Stored data entries:
┌──

Nitrogen metabolism in Spirochaeta thermophila DSM 6578
Subsystem of EMBL GEMs Spirochaeta thermophila DSM 6578, a genome-scale metabolic model of Spirochaeta thermophila DSM 6578. It holds 3 reactions and 1 gene.
The model file names no subsystems; reactions are grouped by the subsystem or pathway that their identifiers have in BiGG, VMH, KEGG or MetaCyc.

1. Nitrate reductase (Menaquinol-8) (periplasm) (NO3R2bpp), EC 1.7.99.4
   Menaquinol 8 [cytosol] + Nitrate [periplasm] -> Menaquinone 8 [cytosol] + H2O [periplasm] + Nitrite [periplasm]

2. Nitrite Reductase (Menaquinole-8, periplasm) (NTRIR4pp)
   3 Menaquinol 8 [cytosol] + 2 H+ [periplasm] + Nitrite [periplasm] -> 3 Menaquinone 8 [cytosol] + 2 H2O [periplasm] + Ammonium [periplasm]

3. Ferredoxin-Nitrite Reductase (NOR_syn), EC 1.7.7.1
   8 H+ + Nitrite + 6 Reduced ferredoxin -> 2 H2O + Ammonium + 6 Oxidized ferredoxin  (cytosol)
   Genes: WP_014625270.1
(R)-noradrenaline biosynthesis in Leptosomus discolor

Class: Catecholamine biosynthesis. Proteins placed by automatic annotation (unreviewed entries).

Sub-pathway: (R)-noradrenaline from dopamine
Step 1 of 1: dopamine beta-monooxygenase (EC 1.14.17.1). Genes: N330_01742 (A0A091QAJ4)
  dopamine + 2 L-ascorbate + O2 = (R)-noradrenaline + 2 monodehydro-L-ascorbate radical + H2O [RHEA:19117]
A KEGG organism pathway
Organism: Francisella noatunensis subsp. noatunensis (Prokaryotes > Bacteria > other Gammaproteobacteria > Francisella)

Reaction sequence 1
1) D-Ribulose 5-phosphate <=> D-Arabinose 5-phosphate. D-Arabinose 5-phosphate <=> D-Ribulose 5-phosphate (R01530, EC 5.3.1.13). Catalysed by arabinose-5-phosphate isomerase: FSC774_02495.
2) D-Arabinose 5-phosphate => 3-Deoxy-D-manno-octulosonate 8-phosphate. 3-Deoxy-D-manno-octulosonate 8-phosphate + Orthophosphate <=> Phosphoenolpyruvate + D-Arabinose 5-phosphate + H2O (R03254, EC 2.5.1.55). Catalysed by 2-dehydro-3-deoxyphosphooctonate aldolase (KDO 8-P synthase): kdsA (FSC774_02915).
3) 3-Deoxy-D-manno-octulosonate 8-phosphate => 3-Deoxy-D-manno-octulosonate. 3-Deoxy-D-manno-octulosonate 8-phosphate + H2O <=> 3-Deoxy-D-manno-octulosonate + Orthophosphate (R03350, EC 3.1.3.45). Catalysed by 3-deoxy-D-manno-octulosonate 8-phosphate phosphatase (KDO 8-P phosphatase): FSC774_03360.
4) 3-Deoxy-D-manno-octulosonate => CMP-3-deoxy-D-manno-octulosonate. CTP + 3-Deoxy-D-manno-octulosonate <=> Diphosphate + CMP-3-deoxy-D-manno-octulosonate (R03351, EC 2.7.7.38). Catalysed by 3-deoxy-manno-octulosonate cytidylyltransferase (CMP-KDO synthetase): kdsB (FSC774_05010).

Reaction sequence 2
1) D-Glucose 1-phosphate => dTDP-glucose. dTTP + D-Glucose 1-phosphate <=> Diphosphate + dTDP-glucose (R02328, EC 2.7.7.24). Catalysed by glucose-1-phosphate thymidylyltransferase: rfbA (FSC774_05965).
2) dTDP-glucose => dTDP-4-oxo-6-deoxy-D-glucose. dTDP-glucose <=> dTDP-4-oxo-6-deoxy-D-glucose + H2O (R06513, EC 4.2.1.46). Catalysed by dTDP-glucose 4,6-dehydratase: rfbB (FSC774_05950).
3) dTDP-4-oxo-6-deoxy-D-glucose <=> dTDP-4-dehydro-beta-L-rhamnose (R06514, EC 5.1.3.13). Catalysed by dTDP-4-dehydrorhamnose 3,5-epimerase: rfbC (FSC774_05960).
4) dTDP-4-dehydro-beta-L-rhamnose => dTDP-L-rhamnose. dTDP-L-rhamnose + NADP+ <=> dTDP-4-dehydro-beta-L-rhamnose + NADPH + H+ (R02777, EC 1.1.1.133). Catalysed by dTDP-4-dehydrorhamnose reductase: rfbD (FSC774_05955).

Reaction sequence 3
1) GDP-mannose => GDP-4-dehydro-6-deoxy-D-mannose. GDP-mannose <=> GDP-4-dehydro-6-deoxy-D-mannose + H2O (R00888, EC 4.2.1.47). Catalysed by GDPmannose 4,6-dehydratase: gmd (FSC774_05980).
2) GDP-4-dehydro-6-deoxy-D-mannose => GDP-L-fucose. GDP-L-fucose + NADP+ <=> GDP-4-dehydro-6-deoxy-D-mannose + NADPH + H+ (R05692, EC 1.1.1.271). Catalysed by GDP-L-fucose synthase: FSC774_05970.

Reaction sequence 4
1) UDP-N-acetyl-alpha-D-glucosamine <=> UDP-N-acetyl-D-mannosamine (R00420, EC 5.1.3.14). Catalysed by UDP-N-acetylglucosamine 2-epimerase (non-hydrolysing): wecB (FSC774_03190).
2) UDP-N-acetyl-D-mannosamine => UDP-N-acetyl-D-mannosaminouronate. UDP-N-acetyl-D-mannosamine + 2 NAD+ + H2O <=> UDP-N-acetyl-D-mannosaminouronate + 2 NADH + 2 H+ (R03317, EC 1.1.1.336). Catalysed by UDP-N-acetyl-D-mannosaminuronic acid dehydrogenase: wecC (FSC774_03195).

Further reactions
  UDP-N-acetyl-alpha-D-glucosamine => UDP-2-acetamido-4-dehydro-2,6-dideoxyglucose. UDP-N-acetyl-alpha-D-glucosamine <=> UDP-2-acetamido-4-dehydro-2,6-dideoxyglucose + H2O (R10266, EC 4.2.1.135). Catalysed by UDP-N-acetylglucosamine 4,6-dehydratase: FSC774_06000.
  Sedoheptulose 7-phosphate <=> D-glycero-beta-D-manno-Heptose 7-phosphate (R05645, EC 5.3.1.28). Catalysed by D-sedoheptulose 7-phosphate isomerase: FSC774_08400.
  Sedoheptulose 7-phosphate <=> D-glycero-alpha-D-manno-Heptose 7-phosphate (R09769, EC 5.3.1.28). Catalysed by D-sedoheptulose 7-phosphate isomerase: FSC774_08400.
  D-Mannose 1-phosphate <=> GDP-mannose. GTP + D-Mannose 1-phosphate <=> Diphosphate + GDP-mannose (R00885, EC 2.7.7.13). Catalysed by mannose-1-phosphate guanylyltransferase: FSC774_05985.
  D-Glucose 1-phosphate <=> UDP-glucose. UTP + D-Glucose 1-phosphate <=> Diphosphate + UDP-glucose (R00289, EC 2.7.7.9). Catalysed by UTP--glucose-1-phosphate uridylyltransferase: galU (FSC774_05115).
  N-Acetyl-alpha-D-glucosamine 1-phosphate => UDP-N-acetyl-alpha-D-glucosamine. UTP + N-Acetyl-alpha-D-glucosamine 1-phosphate <=> Diphosphate + UDP-N-acetyl-alpha-D-glucosamine (R00416, EC 2.7.7.23). Catalysed by bifunctional UDP-N-acetylglucosamine pyrophosphorylase / glucosamine-1-phosphate N-acetyltransferase: glmU (FSC774_01285).

Compounds on the map
UDP-glucose; UDP-N-acetyl-alpha-D-glucosamine; GDP-mannose; D-Glucose 1-phosphate; CMP-N-acetylneuraminate; UDP-glucuronate; D-Ribulose 5-phosphate; UDP-N-acetyl-D-galactosamine; N-Acetylneuraminate; D-Mannose 6-phosphate; GDP-L-fucose; CDP-glucose; D-Mannose 1-phosphate; N-Acetyl-D-mannosamine; dTDP-4-dehydro-beta-L-rhamnose; dTDP-glucose; Ferricytochrome b5; Ferrocytochrome b5; D-Arabinose 5-phosphate; UDP-N-acetyl-D-mannosamine; 3-Deoxy-D-manno-octulosonate; CDP-4-dehydro-6-deoxy-D-glucose; GDP-4-dehydro-6-deoxy-D-mannose; CDP-abequose; UDP-L-rhamnose; UDP-L-iduronate; GDP-6-deoxy-D-talose; GDP-6-deoxy-D-mannose; dTDP-6-deoxy-beta-L-talose; dTDP-L-rhamnose; N-Glycoloyl-neuraminate; CDP-3,6-dideoxy-D-glucose; CDP-3,6-dideoxy-D-mannose; CMP-N-glycoloylneuraminate; UDP-4-dehydro-6-deoxy-D-glucose; CMP-3-deoxy-D-manno-octulosonate; N-Acetyl-D-mannosamine 6-phosphate; dTDP-4-amino-4,6-dideoxy-D-glucose; CDP-4-dehydro-3,6-dideoxy-D-glucose; dTDP-4-amino-4,6-dideoxy-D-galactose; 3-Deoxy-D-manno-octulosonate 8-phosphate; N-Acetyl-alpha-D-glucosamine 1-phosphate; UDP-N-acetyl-2-amino-2-deoxy-D-glucuronate; UDP-2-acetamido-4-dehydro-2,6-dideoxyglucose; UDP-2-acetamido-4-amino-2,4,6-trideoxy-alpha-D-glucose; Sedoheptulose 7-phosphate; dTDP-4-acetamido-4,6-dideoxy-D-glucose; UDP-N-acetyl-D-mannosaminouronate; N-Acetylneuraminate 9-phosphate; ADP-D-glycero-beta-D-manno-heptose; ADP-L-glycero-beta-D-manno-heptose; dTDP-D-fucose; D-glycero-beta-D-manno-Heptose 7-phosphate; D-glycero-beta-D-manno-Heptose 1-phosphate; D-glycero-beta-D-manno-Heptose 1,7-bisphosphate; dTDP-4-oxo-6-deoxy-D-glucose; dTDP-3-oxo-6-deoxy-D-glucose; dTDP-3-amino-3,6-dideoxy-D-glucose; UDP-N-acetyl-D-galactosaminuronic acid; UDP-L-Ara4N; UDP-L-Ara4FN; UDP-L-Ara4O; Undecaprenyl phosphate alpha-L-Ara4FN; Undecaprenyl phosphate alpha-L-Ara4N; CDP-4-dehydro-3,6-dideoxy-D-glucose epimer; CDP-ascarylose; UDP-4-keto-rhamnose; UDP-2,3-diacetamido-2,3-dideoxy-alpha-D-glucuronate; UDP-2,3-diacetamido-2,3-dideoxy-alpha-D-mannuronate; UDP-2-acetamido-2,6-dideoxy-beta-L-arabino-hexos-4-ulose; D-glycero-alpha-D-manno-Heptose 7-phosphate; D-glycero-alpha-D-manno-Heptose 1,7-bisphosphate; D-glycero-alpha-D-manno-Heptose 1-phosphate; GDP-D-glycero-alpha-D-manno-heptose; dTDP-3-amino-3,6-dideoxy-alpha-D-galactopyranose; dTDP-3-dehydro-6-deoxy-alpha-D-galactopyranose; UDP-4-amino-4,6-dideoxy-N-acetyl-beta-L-altrosamine; UDP-2,4-bis(acetamido)-2,4,6-trideoxy-beta-L-altropyranose; 2,4-Bis(acetamido)-2,4,6-trideoxy-beta-L-altropyranose; Pseudaminic acid; CMP-pseudaminic acid; dTDP-3-acetamido-3,6-dideoxy-alpha-D-galactopyranose; UDP-N,N'-diacetylbacillosamine; UDP-2-acetamido-3-amino-2,3-dideoxy-alpha-D-glucuronate; UDP-2-acetamido-2-deoxy-alpha-D-ribo-hex-3-uluronate; dTDP-4-acetamido-4,6-dideoxy-alpha-D-galactose; N,N'-Diacetyllegionaminate; CMP-N,N'-diacetyllegionaminate; 2,4-Diacetamido-2,4,6-trideoxy-D-mannopyranose; GDP-4-dehydro-3,6-dideoxy-alpha-D-mannose; GDP-beta-L-colitose; GDP-4-amino-4,6-dideoxy-alpha-D-mannose; GDP-4-acetamido-4,6-dideoxy-alpha-D-mannose; dTDP-alpha-D-fucofuranose; UDP-2-acetamido-2,6-dideoxy-beta-L-talose; UDP-2-acetamido-2,6-dideoxy-beta-L-lyxo-4-hexulose; UDP-N-acetyl-beta-L-fucosamine; 3-Deoxy-D-glycero-D-galacto-non-2-ulopyranosonate; 3-Deoxy-D-glycero-D-galacto-non-2-ulopyranosonate 9-phosphate; CMP-3-deoxy-D-glycero-D-galacto-non-2-ulopyranosonate; UDP-2-acetamido-2-deoxy-alpha-D-galacturonamide; UDP-2,3-dideoxy-2-acetamido-3-acetamidino-alpha-D-mannuronic acid; UDP-2-acetamido-4-(D-alanylamino)-2,4,6-trideoxy-alpha-D-glucopyranose; UDP-2-acetamido-4-(D-alanylamino)-2,4,6-trideoxy-alpha-D-mannopyranose; 2-Acetamido-4-(D-alanylamino)-2,4,6-trideoxy-D-mannopyranose; 5-N-Acetyl-7-N-(D-alanyl)-legionaminic acid; CMP-5-N-acetyl-7-N-(D-alanyl)-legionaminic acid; UDP-2,4-diacetamido-2,4,6-trideoxy-beta-L-idose; UDP-2,4-diacetamido-2,4,6-trideoxy-beta-L-gulose; 2,4-Diacetamido-2,4,6-trideoxy-beta-L-gulose; 5,7-Diacetamido-3,5,7,9-tetradeoxy-L-glycero-D-galacto-non-2-ulosonic acid; CMP-5,7-diacetamido-3,5,7,9-tetradeoxy-L-glycero-D-galacto-non-2-ulosonic acid; dTDP-3-acetamido-3,6-dideoxy-alpha-D-glucose; UDP-2-acetamido-2,6-dideoxy-alpha-D-galactose; UDP-2-acetamido-2,6-dideoxy-alpha-D-glucose; UDP-2,6-dideoxy-2-acetamidino-beta-L-galactose; UDP-4-amino-4,6-dideoxy-N-acetyl-beta-L-idosamine; GDP-N-formyl-alpha-D-perosamine; UDP-2-acetamido-4-amino-2,4,6-trideoxy-D-galactose; UDP-2-acetamido-2-deoxy-L-altruronic acid; UDP-N-acetyl-alpha-D-xylosamine; UDP-yelosamine

Name of this pathway: O-Antigen nucleotide sugar biosynthesis - Francisella noatunensis subsp. noatunensis
KEGG pathway fnn00541
Class: Metabolism > Glycan biosynthesis and metabolism

Modules complete in this genome
  CMP-KDO biosynthesis, ribulose-5P => CMP-KDO (M00063)
  dTDP-L-Rha biosynthesis, Glc-1P => dTDP-L-Rha (M00793)
  GDP-L-Fuc biosynthesis, GDP-Man => GDP-L-Fuc (M01016)
  UDP-ManNAcA biosynthesis, UDP-GlcNAc => UDP-ManNAcA (M01014)

Related pathways
  Pentose phosphate pathway; Fructose and mannose metabolism; Amino sugar and nucleotide sugar metabolism; Lipopolysaccharide biosynthesis
EMBL GEMs Marininema mesophilum DSM 45610: Inorganic Ion Transport and Metabolism
Organism: Marininema mesophilum DSM 45610
23 reactions and 8 genes.
The model file names no subsystems; reactions are grouped by the subsystem or pathway that their identifiers have in BiGG, VMH, KEGG or MetaCyc.

1. Calcium (Ca+2) transport out via proton antiport (periplasm)
   Calcium [cytosol] + H+ [periplasm] -> H+ [cytosol] + Calcium [periplasm]
   Genes: WP_091740393.1

2. Cuprous Oxidase (Cu+1), EC 1.16.3
   4 Cu+ + 4 H+ + O2 -> 4 Cu2+ + 2 H2O  (periplasm)
   Genes: WP_091741001.1

3. Copper transport in via permease (no H+)
   Cu2+ [periplasm] -> Cu2+ [cytosol]
   Genes: WP_091736499.1

4. Copper (Cu+2) ABC transporter (periplasm), EC 3.6.3.4
   ATP [cytosol] + Cu2+ [cytosol] + H2O [cytosol] -> ADP [cytosol] + H+ [cytosol] + Phosphate [cytosol] + Cu2+ [periplasm]
   Genes: WP_091735881.1

5. Iron (+2) transport in via permease (no H+)
   Fe2+ [periplasm] -> Fe2+ [cytosol]
   Genes: WP_091736499.1

6. Mercury (Hg+2) ABC transporter (periplasm)
   ATP [cytosol] + H2O [cytosol] + Hg2+ [cytosol] -> ADP [cytosol] + H+ [cytosol] + Phosphate [cytosol] + Hg2+ [periplasm]
   Genes: WP_091735881.1

7. Potassium transport out via proton antiport (periplasm)
   Potassium [cytosol] + H+ [periplasm] -> H+ [cytosol] + Potassium [periplasm]
   Genes: WP_091735736.1 or WP_091740985.1

8. Magnesium (Mg+2) transport in/out via proton antiport (periplasm)
   2 H+ [cytosol] + Magnesium [periplasm] <-> Magnesium [cytosol] + 2 H+ [periplasm]

9. Magnesium (Mg+2) ABC transporter (ubtake, periplasm), EC 3.6.3.2
   ATP [cytosol] + H2O [cytosol] + Magnesium [periplasm] -> ADP [cytosol] + H+ [cytosol] + Magnesium [cytosol] + Phosphate [cytosol]
   Genes: WP_091739194.1

10. Sodium transport out via proton antiport (cytoplasm to periplasm)
   Sodium [cytosol] + H+ [periplasm] -> H+ [cytosol] + Sodium [periplasm]
   Genes: WP_091735736.1 or WP_091740985.1

11. Ammonia reversible transport (periplasm)
   Ammonium [periplasm] <-> Ammonium [cytosol]
   Genes: spontaneous

12. O2 transport via diffusion (periplasm)
   O2 [periplasm] <-> O2 [cytosol]
   Genes: spontaneous

13. Phosphate reversible transport via symport (periplasm)
   H+ [periplasm] + Phosphate [periplasm] <-> H+ [cytosol] + Phosphate [cytosol]
   Genes: WP_091742091.1

14. Cadmium (Cd+2) ABC transporter (periplasm), EC 3.6.3.46
   ATP [cytosol] + Cadmium [cytosol] + H2O [cytosol] -> ADP [cytosol] + H+ [cytosol] + Phosphate [cytosol] + Cadmium [periplasm]
   Genes: WP_091735881.1

15. Cadmium (+2) transport in via permease (no H+)
   Cadmium [periplasm] -> Cadmium [cytosol]
   Genes: WP_091736499.1

16. Cobalt (Co+2) ABC transporter (periplasm)
   ATP [cytosol] + Co2+ [cytosol] + H2O [cytosol] -> ADP [cytosol] + H+ [cytosol] + Phosphate [cytosol] + Co2+ [periplasm]
   Genes: WP_091735881.1

17. Cobalt transport in via permease (no H+)
   Co2+ [periplasm] -> Co2+ [cytosol]
   Genes: WP_091736499.1

18. Manganese (Mn+2) transport out via proton antiport (periplasm)
   Mn2+ [cytosol] + H+ [periplasm] -> H+ [cytosol] + Mn2+ [periplasm]

19. Manganese transport in via permease (no H+)
   Mn2+ [periplasm] -> Mn2+ [cytosol]
   Genes: WP_091736499.1

20. Nickle (Ni+2) ABC transporter (periplasm), EC 3.6.3.24
   ATP [cytosol] + H2O [cytosol] + Nickel [cytosol] -> ADP [cytosol] + H+ [cytosol] + Phosphate [cytosol] + Nickel [periplasm]
   Genes: WP_091735881.1

21. Nickel transport via ABC system (uptake, periplasm), EC 3.6.3.24
   ATP [cytosol] + H2O [cytosol] + Nickel [periplasm] -> ADP [cytosol] + H+ [cytosol] + Nickel [cytosol] + Phosphate [cytosol]

22. Zinc (Zn+2) ABC transporter, efflux (periplasm), EC 3.6.3.5
   ATP [cytosol] + H2O [cytosol] + Zinc [cytosol] -> ADP [cytosol] + H+ [cytosol] + Phosphate [cytosol] + Zinc [periplasm]
   Genes: WP_091735881.1

23. Zinc transport in via permease (no H+)
   Zinc [periplasm] -> Zinc [cytosol]
   Genes: WP_091736499.1
Lawsonia intracellularis N343

Carbohydrate-active enzymes of this genome, by CAZy family (locus or protein name [GenBank protein]).
Taxonomy ID: 1234378
Lineage: cellular organisms; Bacteria; Pseudomonadati; Thermodesulfobacteriota; Desulfovibrionia; Desulfovibrionales; Desulfovibrionaceae; Lawsonia; Lawsonia intracellularis
Glycoside Hydrolases (GH) in 6 proteins; GlycosylTransferases (GT) in 37 proteins; Carbohydrate Esterases (CE) in 1 proteins

GH23 (4): LAW_01206 [AGC50601.1]; LAW_30035 [AGC50703.1]; LAW_00054 [AGC49455.1]; LAW_01211 (MltC) [AGC50606.1]
GH57 (1): LAW_00343 [AGC49744.1]
GH102 (1): LAW_00749 (MltA) [AGC50144.1]
GT2 (10): LAW_30023 [AGC50694.1]; LAW_30084 [AGC50751.1]; LAW_10010 [AGC50629.1]; LAW_00396 [AGC49797.1]; LAW_00139 [AGC49540.1]; LAW_10024 [AGC50642.1]; LAW_30007 [AGC50679.1]; LAW_00959 [AGC50354.1]; LAW_30083 [AGC50750.1]; LAW_10022 (fragment) [AGC50640.1]
GT3+GT35 (1): LAW_00344 [AGC49745.1]
GT4 (13): LAW_00342 [AGC49743.1]; LAW_00449 [AGC49850.1]; LAW_00981 [AGC50376.1]; LAW_00538 [AGC49937.1]; LAW_30004 [AGC50676.1]; LAW_00876 [AGC50271.1]; LAW_00854 [AGC50249.1]; LAW_30008 [AGC50680.1]; LAW_00528 [AGC49927.1]; LAW_00725 [AGC50122.1]; LAW_00509 [AGC49908.1]; LAW_00458 [AGC49858.1]; LAW_30037 [AGC50705.1]
GT9 (6): LAW_00330 [AGC49731.1]; LAW_00091 [AGC49492.1]; LAW_00035 [AGC49436.1]; LAW_00587 [AGC49986.1]; LAW_01056 [AGC50451.1]; LAW_00724 [AGC50121.1]
GT19 (1): LAW_01094 (LpxB) [AGC50489.1]
GT28 (1): LAW_01146 (MurG) [AGC50541.1]
GT30 (1): LAW_00705 (KdtA) [AGC50102.1]
GT51 (1): LAW_00360 [AGC49761.1]
GT119 (2): LAW_01145 (FtsW) [AGC50540.1]; LAW_00411 (RodA) [AGC49812.1]
CE11 (1): LAW_00647 (LpxC) [AGC50045.1]
# Cytoskeleton organisation > actin and tubulin folding > post-CCT Tubulin folding pathway

Organism: Lupinus albus
Source: MapMan bin assignment (PLAZA 5.0)

Cytoskeleton organisation > actin and tubulin folding > post-CCT Tubulin folding pathway > TFC tubulin folding cofactors (5):
Lalb_Chr06g0163471, Lalb_Chr15g0088631, Lalb_Chr02g0156521, Lalb_Chr10g0107261, Lalb_Chr02g0146291

Cytoskeleton organisation > actin and tubulin folding > post-CCT Tubulin folding pathway > tubulin folding cofactor (ARL2) (1):
Lalb_Chr09g0333501

Identifier: 20.3.3
Parent terms: is a Cytoskeleton organisation > actin and tubulin folding
Child terms with annotated genes: Cytoskeleton organisation > actin and tubulin folding > post-CCT Tubulin folding pathway > TFC tubulin folding cofactors (5); Cytoskeleton organisation > actin and tubulin folding > post-CCT Tubulin folding pathway > tubulin folding cofactor (ARL2) (1)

└──

Your answer should consist of the lines above that hold the word "Ammonium", copied exactly.

   3 Menaquinol 8 [cytosol] + 2 H+ [periplasm] + Nitrite [periplasm] -> 3 Menaquinone 8 [cytosol] + 2 H2O [periplasm] + Ammonium [periplasm]
   8 H+ + Nitrite + 6 Reduced ferredoxin -> 2 H2O + Ammonium + 6 Oxidized ferredoxin  (cytosol)
   Ammonium [periplasm] <-> Ammonium [cytosol]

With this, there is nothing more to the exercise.